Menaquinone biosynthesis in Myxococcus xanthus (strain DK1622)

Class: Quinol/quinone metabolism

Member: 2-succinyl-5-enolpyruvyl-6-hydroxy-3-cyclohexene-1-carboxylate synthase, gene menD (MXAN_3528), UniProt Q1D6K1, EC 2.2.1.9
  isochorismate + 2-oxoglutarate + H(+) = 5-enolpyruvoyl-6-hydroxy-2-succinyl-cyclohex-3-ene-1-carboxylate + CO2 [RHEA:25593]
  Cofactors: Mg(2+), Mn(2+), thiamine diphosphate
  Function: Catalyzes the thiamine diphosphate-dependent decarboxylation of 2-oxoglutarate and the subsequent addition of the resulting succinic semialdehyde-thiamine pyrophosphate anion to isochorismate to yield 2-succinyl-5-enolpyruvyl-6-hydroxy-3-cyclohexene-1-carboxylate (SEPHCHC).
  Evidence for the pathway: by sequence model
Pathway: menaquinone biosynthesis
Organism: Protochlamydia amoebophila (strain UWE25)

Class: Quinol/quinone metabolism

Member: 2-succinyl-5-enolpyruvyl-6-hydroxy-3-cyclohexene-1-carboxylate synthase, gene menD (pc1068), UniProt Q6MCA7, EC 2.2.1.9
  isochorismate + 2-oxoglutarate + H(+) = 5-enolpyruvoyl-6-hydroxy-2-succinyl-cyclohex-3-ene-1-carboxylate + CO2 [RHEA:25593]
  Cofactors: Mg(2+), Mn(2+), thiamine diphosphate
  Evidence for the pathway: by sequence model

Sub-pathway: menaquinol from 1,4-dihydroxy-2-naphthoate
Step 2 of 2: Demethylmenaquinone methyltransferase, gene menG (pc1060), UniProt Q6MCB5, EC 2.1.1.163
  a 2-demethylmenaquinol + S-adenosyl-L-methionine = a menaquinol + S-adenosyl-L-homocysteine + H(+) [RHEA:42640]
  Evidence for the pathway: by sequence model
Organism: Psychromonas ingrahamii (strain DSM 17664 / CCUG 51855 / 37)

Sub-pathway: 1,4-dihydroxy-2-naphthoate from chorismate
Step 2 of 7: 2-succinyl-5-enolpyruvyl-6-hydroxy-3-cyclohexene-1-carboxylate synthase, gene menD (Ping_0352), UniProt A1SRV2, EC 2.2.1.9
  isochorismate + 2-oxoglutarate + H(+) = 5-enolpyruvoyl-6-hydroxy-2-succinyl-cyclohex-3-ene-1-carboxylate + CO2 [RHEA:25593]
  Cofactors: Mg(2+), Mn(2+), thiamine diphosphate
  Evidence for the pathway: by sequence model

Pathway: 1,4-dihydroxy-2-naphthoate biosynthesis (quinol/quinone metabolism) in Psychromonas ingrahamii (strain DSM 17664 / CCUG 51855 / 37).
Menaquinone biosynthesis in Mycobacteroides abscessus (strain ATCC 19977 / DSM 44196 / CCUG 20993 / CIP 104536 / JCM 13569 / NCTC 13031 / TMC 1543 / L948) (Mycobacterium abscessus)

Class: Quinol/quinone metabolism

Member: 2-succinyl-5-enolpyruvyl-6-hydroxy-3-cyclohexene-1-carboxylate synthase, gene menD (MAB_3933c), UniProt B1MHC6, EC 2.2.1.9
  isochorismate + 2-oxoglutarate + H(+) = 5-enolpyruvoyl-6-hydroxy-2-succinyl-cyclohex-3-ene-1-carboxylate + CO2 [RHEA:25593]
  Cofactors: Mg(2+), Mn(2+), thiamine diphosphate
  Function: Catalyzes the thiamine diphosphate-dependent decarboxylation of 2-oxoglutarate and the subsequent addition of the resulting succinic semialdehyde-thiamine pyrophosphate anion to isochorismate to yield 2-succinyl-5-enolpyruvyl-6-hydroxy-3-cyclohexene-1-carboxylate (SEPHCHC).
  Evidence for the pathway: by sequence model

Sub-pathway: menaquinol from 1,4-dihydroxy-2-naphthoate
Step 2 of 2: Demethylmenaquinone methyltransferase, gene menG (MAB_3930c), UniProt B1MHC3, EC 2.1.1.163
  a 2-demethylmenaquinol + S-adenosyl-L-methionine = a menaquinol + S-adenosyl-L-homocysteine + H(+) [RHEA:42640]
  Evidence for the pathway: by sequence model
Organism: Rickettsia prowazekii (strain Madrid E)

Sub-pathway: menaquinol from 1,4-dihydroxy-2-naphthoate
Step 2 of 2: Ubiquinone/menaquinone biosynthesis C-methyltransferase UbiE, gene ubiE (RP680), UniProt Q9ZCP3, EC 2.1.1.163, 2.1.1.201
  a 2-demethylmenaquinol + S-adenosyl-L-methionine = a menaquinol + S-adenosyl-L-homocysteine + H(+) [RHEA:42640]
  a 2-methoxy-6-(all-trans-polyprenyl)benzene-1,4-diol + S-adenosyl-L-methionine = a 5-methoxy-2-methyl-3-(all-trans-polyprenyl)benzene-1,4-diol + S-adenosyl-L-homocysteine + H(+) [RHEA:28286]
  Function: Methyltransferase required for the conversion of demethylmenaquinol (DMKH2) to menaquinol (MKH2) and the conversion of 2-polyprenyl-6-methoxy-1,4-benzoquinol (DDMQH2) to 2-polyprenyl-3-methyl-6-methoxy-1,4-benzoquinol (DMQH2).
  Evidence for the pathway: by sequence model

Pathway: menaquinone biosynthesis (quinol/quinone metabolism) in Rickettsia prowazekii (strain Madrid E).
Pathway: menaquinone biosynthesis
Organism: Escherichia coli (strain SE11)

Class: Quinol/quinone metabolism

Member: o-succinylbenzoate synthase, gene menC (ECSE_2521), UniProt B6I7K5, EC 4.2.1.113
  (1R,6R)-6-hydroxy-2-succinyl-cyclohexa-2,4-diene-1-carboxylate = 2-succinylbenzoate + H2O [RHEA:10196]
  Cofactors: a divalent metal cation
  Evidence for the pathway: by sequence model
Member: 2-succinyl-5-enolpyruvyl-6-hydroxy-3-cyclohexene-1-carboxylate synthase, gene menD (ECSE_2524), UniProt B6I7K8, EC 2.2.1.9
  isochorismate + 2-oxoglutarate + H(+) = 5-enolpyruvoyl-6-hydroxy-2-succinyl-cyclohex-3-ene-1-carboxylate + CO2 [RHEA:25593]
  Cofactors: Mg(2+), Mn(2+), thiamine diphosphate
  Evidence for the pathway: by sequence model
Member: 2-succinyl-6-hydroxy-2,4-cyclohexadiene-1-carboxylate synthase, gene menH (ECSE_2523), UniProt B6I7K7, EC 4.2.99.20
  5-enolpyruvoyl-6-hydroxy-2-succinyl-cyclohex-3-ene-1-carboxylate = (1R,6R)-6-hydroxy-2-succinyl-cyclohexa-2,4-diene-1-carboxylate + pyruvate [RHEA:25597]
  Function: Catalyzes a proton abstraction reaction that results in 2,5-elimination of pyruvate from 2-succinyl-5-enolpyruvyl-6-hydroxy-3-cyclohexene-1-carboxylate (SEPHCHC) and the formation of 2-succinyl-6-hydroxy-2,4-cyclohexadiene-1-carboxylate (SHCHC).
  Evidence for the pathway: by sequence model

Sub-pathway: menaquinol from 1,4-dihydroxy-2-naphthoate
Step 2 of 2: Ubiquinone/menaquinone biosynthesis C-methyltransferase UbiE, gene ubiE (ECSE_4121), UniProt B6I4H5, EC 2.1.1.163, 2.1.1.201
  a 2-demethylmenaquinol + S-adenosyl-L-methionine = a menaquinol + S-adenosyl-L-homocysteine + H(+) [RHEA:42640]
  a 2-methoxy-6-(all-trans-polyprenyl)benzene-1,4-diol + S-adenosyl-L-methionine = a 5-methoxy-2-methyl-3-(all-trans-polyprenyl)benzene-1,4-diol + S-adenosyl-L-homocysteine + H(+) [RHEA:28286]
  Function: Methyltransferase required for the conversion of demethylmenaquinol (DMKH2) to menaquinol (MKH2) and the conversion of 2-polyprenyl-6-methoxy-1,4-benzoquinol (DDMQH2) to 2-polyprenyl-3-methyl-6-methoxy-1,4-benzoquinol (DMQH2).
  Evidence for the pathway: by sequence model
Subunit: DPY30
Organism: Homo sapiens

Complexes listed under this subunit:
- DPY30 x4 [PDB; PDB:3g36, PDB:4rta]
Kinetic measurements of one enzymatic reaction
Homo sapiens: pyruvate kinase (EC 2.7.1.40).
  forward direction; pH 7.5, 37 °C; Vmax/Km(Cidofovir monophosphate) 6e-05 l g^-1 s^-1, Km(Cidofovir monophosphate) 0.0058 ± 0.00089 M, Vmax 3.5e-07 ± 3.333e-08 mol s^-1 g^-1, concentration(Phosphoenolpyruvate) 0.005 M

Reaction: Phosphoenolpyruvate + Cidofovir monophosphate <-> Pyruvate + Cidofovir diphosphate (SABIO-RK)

-.-.-

__Problem__
Copy out each line of the entries where the word "Psychromonas" is found.

__Result of the exercise__
Organism: Psychromonas ingrahamii (strain DSM 17664 / CCUG 51855 / 37)
Pathway: 1,4-dihydroxy-2-naphthoate biosynthesis (quinol/quinone metabolism) in Psychromonas ingrahamii (strain DSM 17664 / CCUG 51855 / 37).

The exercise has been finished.